BEGIN
tuberculosinol biosynthesis (MetaCyc pathway)

2 reactions in ModelSEED biochemistry, ordered through shared intermediates.

1. Geranylgeranyl diphosphate => Halima-5(6),13-dien-15-yl diphosphate
  halima-5(6),13-dien-15-yl-diphosphate lyase (cyclizing), rxn16561; EC 5.5.1.16
2. H2O + Halima-5(6),13-dien-15-yl diphosphate => PPi + Tuberculosinol
  tuberculosinyl diphosphate diphosphohydrolase (tuberculosinol forming), rxn16669; EC 3.1.7.8

Classes: Secondary Metabolite Biosynthesis
Pathway figure: Model of how PexRD2 and Pi22926 suppress two parallel MAPK signaling pathways triggered by Avr4/Cf4 or AvrPto/Pto
Paper: Phytophthora infestans RXLR Effectors Target Parallel Steps in an Immune Signal Transduction Pathway. Yajuan Ren, et al. Plant Physiol. 2019 Aug;180(4):2227-2239. PMC6670088, F10

Caption: Model of how PexRD2 and Pi22926 suppress two parallel MAPK signaling pathways triggered by Avr4/Cf4 or AvrPto/Pto. The schematic diagram illustrates P. infestans delivering PexRD2 and Pi22926 into the host cell during infection. The cell death following recognition of the C. fulvum effector Avr4 by Cf4 and the P. syringae effector AvrPto mediated by Pto/Prf are dependent on MAP3Kε or MAP3Kβ2 is suppressed by the presence of PexRD2 or Pi22926, respectively. PexRD2 and Pi22926 specifically interact with MAP3Kε and MAP3Kβ2, respectively. In planta, MAP3Kε and MAP3Kβ2 confer enhanced resistance against P. infestans likely due to recognition of an unidentified pathogen-associated molecular pattern by a PRR or recognition of an effector/avirulence protein (AVR) by an R protein, as proposed by .
FLNB: innate immunity interactions
Curated in InnateDB. Organism: Homo sapiens.

RNF2 (RING1B) physically associates with FLNB (physical association). anti bait coimmunoprecipitation, epithelial cell, prostate gland, PMID 24457600
SUZ12 physically associates with FLNB (physical association). anti bait coimmunoprecipitation, epithelial cell, prostate gland, PMID 24457600
# TPP regulon

Organism: Streptococcus agalactiae 2603V/R
Source: RegPrecise 3
Regulator type: RNA regulatory element
Size: 9 genes in 2 operons
Method: comparative genomics reconstruction; positions are relative to the first gene's start codon

Regulated operons:
Operon thiW-ykoE-ykoD-ykoC-tenA-thiD-thiM-thiE
  Element: TAGGACATTTGGGGT... at -244 (score 60.3)
  thiW (SAG0835): Substrate-specific component ThiW of predicted thiazole ECF transporter
  ykoE (SAG0836): Substrate-specific component YkoE of thiamin-regulated ECF transporter for HydroxyMethylPyrimidine
  ykoD (SAG0837): Duplicated ATPase component YkoD of energizing module of thiamin-regulated ECF transporter for HydroxyMethylPyrimidine
  ykoC (SAG0838): Transmembrane component YkoC of energizing module of thiamin-regulated ECF transporter for HydroxyMethylPyrimidine
  tenA (SAG0839): Thiaminase II (EC 3.5.99.2)
  thiD (SAG0840): Phosphomethylpyrimidine kinase (EC 2.7.4.7)
  thiM (SAG0841): Hydroxyethylthiazole kinase (EC 2.7.1.50)
  thiE (SAG0842): Thiamin-phosphate pyrophosphorylase (EC 2.5.1.3)
Operon thiT
  Element: TAAATACACAAGGGA... at -157 (score 58.7)
  thiT (SAG0817): Substrate-specific component ThiT of thiamin ECF transporter

Biological process: Thiamine biosynthesis
Effector: Thiamine pyrophosphate
Regulator family: RF00059
Regulog: TPP - Streptococcaceae
Reaction: trans-2-methyl-5-isopropylhexa-2,5-dienoyl-CoA hydro-lyase
KEGG reaction R06412

## Equation
trans-2-Methyl-5-isopropylhexa-2,5-dienoyl-CoA + H2O <=> 3-Hydroxy-2,6-dimethyl-5-methylene-heptanoyl-CoA

## Compounds
  H2O (C00001, H2O)
  trans-2-Methyl-5-isopropylhexa-2,5-dienoyl-CoA (C11945, C31H50N7O17P3S)
  3-Hydroxy-2,6-dimethyl-5-methylene-heptanoyl-CoA (C11947, C31H52N7O18P3S)

## Substrate-product pairs
  trans-2-Methyl-5-isopropylhexa-2,5-dienoyl-CoA / 3-Hydroxy-2,6-dimethyl-5-methylene-heptanoyl-CoA (RC01217)

## Pathways
  Pinene, camphor and geraniol degradation (map00907)

## Enzymes
  enoyl-CoA hydratase (EC 4.2.1.17)

## Orthologs
  enoyl-CoA hydratase (paaF, echA, K01692): Arabidopsis ECHIA; E. coli paaF
  3-hydroxyacyl-CoA dehydrogenase / enoyl-CoA hydratase / 3-hydroxybutyryl-CoA epimerase (fadJ, K01782): E. coli fadJ
  3-hydroxyacyl-CoA dehydrogenase / enoyl-CoA hydratase / 3-hydroxybutyryl-CoA epimerase / enoyl-CoA isomerase (fadB, K01825): E. coli fadB

## Comment
  unclear reaction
END
▸ ABOUT THIS TASK:
Which lines run from the one holding "2 reactions in" through the one holding "Paper: Phytophthora infestans" in the records above? Repeat them exactly, both included, and nothing more.

▸ TASK SOLUTION:
2 reactions in ModelSEED biochemistry, ordered through shared intermediates.

1. Geranylgeranyl diphosphate => Halima-5(6),13-dien-15-yl diphosphate
  halima-5(6),13-dien-15-yl-diphosphate lyase (cyclizing), rxn16561; EC 5.5.1.16
2. H2O + Halima-5(6),13-dien-15-yl diphosphate => PPi + Tuberculosinol
  tuberculosinyl diphosphate diphosphohydrolase (tuberculosinol forming), rxn16669; EC 3.1.7.8

Classes: Secondary Metabolite Biosynthesis
Pathway figure: Model of how PexRD2 and Pi22926 suppress two parallel MAPK signaling pathways triggered by Avr4/Cf4 or AvrPto/Pto
Paper: Phytophthora infestans RXLR Effectors Target Parallel Steps in an Immune Signal Transduction Pathway. Yajuan Ren, et al. Plant Physiol. 2019 Aug;180(4):2227-2239. PMC6670088, F10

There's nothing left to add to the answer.